Thorgan Hazard nigdzie nie odchodzi
Thorgan Hazard rozgrywa obecnie bardzo dobry sezon. Jest zdecydowanym liderem Borussii Mönchengladbach. Nic więc dziwnego, że stał się łakomym kąskiem na rynku transferowym. Belgijski pomocnik cieszy się zainteresowaniem klubów La Liga, Bundesligi a także Premier League. Jednak na jego transfer w zimowym okienku nie ma co liczyć.

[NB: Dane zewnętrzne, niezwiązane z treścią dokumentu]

Organism: Brassica rapa
Source: MapMan bin assignment (PLAZA 5.0)

Genes assigned to this bin (3):
- BraA01t00409Z
- BraA03t15352Z
- BraA05t21855Z

MapMan bin: Cell wall organisation > lignin > monolignol biosynthesis > cinnamyl-alcohol dehydrogenase
Identifier: 21.6.1.8
Parent terms: is a Cell wall organisation > lignin > monolignol biosynthesis
Organism: Spirodela polyrhiza
Source: MapMan bin assignment (MapMan store resource 545)

Genes assigned to this bin (1):
- spipo5g0027600

MapMan bin: Lipid metabolism > lipid-A biosynthesis > lipid-A-disaccharide synthase (LpxB)
Identifier: 5.6.4
Parent terms: is a Lipid metabolism > lipid-A biosynthesis
Further reactions:
* Precorrin 2 => Precorrin 3A. S-Adenosyl-L-methionine + Precorrin 2 <=> S-Adenosyl-L-homocysteine + Precorrin 3A + H+ (R03948, EC 2.1.1.130). Catalysed by precorrin-2/cobalt-factor-2 C20-methyltransferase: CH06BL_22390.
* Precorrin 4 => Precorrin 5. S-Adenosyl-L-methionine + Precorrin 4 <=> S-Adenosyl-L-homocysteine + Precorrin 5 (R05181, EC 2.1.1.133). Catalysed by precorrin-4/cobalt-precorrin-4 C11-methyltransferase: cobM.
* Precorrin 8X <=> Hydrogenobyrinate (R05177, EC 5.4.99.61). Catalysed by precorrin-8X/cobalt-precorrin-8 methylmutase: CH06BL_22370.
* Hydrogenobyrinate => Hydrogenobyrinate a,c diamide. Hydrogenobyrinate + 2 L-Glutamine + 2 ATP + 2 H2O <=> Hydrogenobyrinate a,c diamide + 2 Orthophosphate + 2 L-Glutamate + 2 ADP (R05224, EC 6.3.5.9). Catalysed by cobyrinic acid a,c-diamide synthase: cobB.
* Hydrogenobyrinate a,c diamide => Cob(II)yrinate a,c diamide. Hydrogenobyrinate a,c diamide + Cobalt ion + ATP + H2O <=> Cob(II)yrinate a,c diamide + Orthophosphate + ADP + H+ (R05227, EC 6.6.1.2). Catalysed by cobaltochelatase CobN: CH06BL_22330.
* Cob(I)yrinate a,c diamide => Adenosyl cobyrinate a,c diamide. Cob(I)yrinate a,c diamide + ATP <=> Adenosyl cobyrinate a,c diamide + Triphosphate (R05220, EC 2.5.1.17). Catalysed by cob(I)alamin adenosyltransferase: CH06BL_17620; cob(I)alamin adenosyltransferase: cobO.
* Uroporphyrinogen I => Coproporphyrinogen I. Uroporphyrinogen I <=> Coproporphyrinogen I + 4 CO2 (R04972, EC 4.1.1.37). Catalysed by uroporphyrinogen decarboxylase: hemE.
* Protoporphyrin => Magnesium protoporphyrin. ATP + Protoporphyrin + Magnesium cation + H2O <=> ADP + Orthophosphate + Magnesium protoporphyrin + 2 H+ (R03877, EC 6.6.1.1). Catalysed by magnesium chelatase subunit D: CH06BL_22340.
* Fe2+ => Fe3+. Oxygen + 4 Fe2+ + 4 H+ <=> 4 Fe3+ + 2 H2O (R00078, EC 1.16.3.1). Catalysed by bacterioferritin: bfrB (CH06BL_11200), brf1 (CH06BL_34360).
* Heme => Heme O. Heme + H2O + trans,trans-Farnesyl diphosphate <=> Heme O + Diphosphate (R07411, EC 2.5.1.141). Catalysed by heme o synthase: cyoE (CH06BL_36840), ctaB (CH06BL_43650).
* Heme O => Heme A. Heme O + H2O + 2 Acceptor <=> Heme A + 2 Reduced acceptor (R07412, EC 1.17.99.9). Catalysed by heme a synthase: CH06BL_43660.
* Heme => Biliverdin-IX-delta + Fe2+. Heme + 3 Reduced acceptor + 3 Oxygen <=> Biliverdin-IX-delta + CO + Fe2+ + 3 Acceptor + 3 H2O (R11816, EC 1.14.99.58). Catalysed by heme oxygenase (biliverdin-IX-beta and delta-forming): hemO (CH06BL_03200); heme oxygenase (biliverdin-IX-beta and delta-forming): CH06BL_17540.
* Heme => Biliverdin-IX-beta + Fe2+. Heme + 3 Reduced acceptor + 3 Oxygen <=> Biliverdin-IX-beta + CO + Fe2+ + 3 Acceptor + 3 H2O (R11817, EC 1.14.99.58). Catalysed by heme oxygenase (biliverdin-IX-beta and delta-forming): hemO; heme oxygenase (biliverdin-IX-beta and delta-forming): CH06BL_17540.
* Cob(I)alamin => Cobamide coenzyme. ATP + Cob(I)alamin <=> Triphosphate + Cobamide coenzyme (R01492, EC 2.5.1.17). Catalysed by cob(I)alamin adenosyltransferase: CH06BL_17620; cob(I)alamin adenosyltransferase: cobO.
* Cobinamide => Adenosyl cobinamide. ATP + Cobinamide <=> Triphosphate + Adenosyl cobinamide (R07268, EC 2.5.1.17). Catalysed by cob(I)alamin adenosyltransferase: CH06BL_17620; cob(I)alamin adenosyltransferase: cobO.

Other genes on the map:
* [EC:6.6.1.1]

The pathway described above: Porphyrin metabolism - Chromobacterium haemolyticum
KEGG pathway chae00860
Class: Metabolism > Metabolism of cofactors and vitamins
Coenzyme metabolism > prenylquinone biosynthesis > solanesyl diphosphate synthase activities > trans-long-chain prenyl diphosphate synthase (PPPS)
Solanum lycopersicum, MapMan bin assignment (PLAZA 5.0)

Identifier: 7.8.2.2
Parent terms: is a Coenzyme metabolism > prenylquinone biosynthesis > solanesyl diphosphate synthase activities

Genes assigned to this bin (1):
- GPS (geranyl pyrophosphate synthase)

W rozmowie dla oficjalnej strony internetowej swojego klubu 25-latek powiedział, że zimą nigdzie nie odchodzi, a jego głównym celem jest teraz zapewnienie swojej drużynie kwalifikacji do Ligi Mistrzów:
Rozmawiałem z Maxem Eberlem (dyrektor sportowy Gladbach - przyp. red.) przed przerwą zimową i potwierdziłem, że najważniejszą rzeczą dla mnie, w tej chwili jest to, że mogę poprowadzić swoją drużynę do sukcesu.
Max dobrze wie, że myślę teraz tylko o Borussii i pracy, którą mam tutaj do wykonania. Nie myślę w tej chwili o żadnym transferze.
Nie jestem w stanie teraz powiedzieć, co będzie po sezonie. Być może przedłużę kontrakt. Jestem tutaj szczęśliwy i mam rodzinę blisko siebie. Porozmawiamy o tym z Maxem, w swoim czasie.
Sam piłkarz na razie nie chciał zdradzić, czy planuje odejść po sezonie, ale jego transfer w letnim okienku wydaje się bardzo prawdopodobny. Zainteresowany Belgiem ma być Liverpool, a także Bayern Monachium, jednak według "Bilda" najbliżej sprowadzenia Hazarda ma być Borussia Dortmund. Lider Bundesligi podjął już negocjacje w sprawie transferu, a sprowadzenie 25-letniego pomocnika ma ich kosztować ok. 42 miliony euro.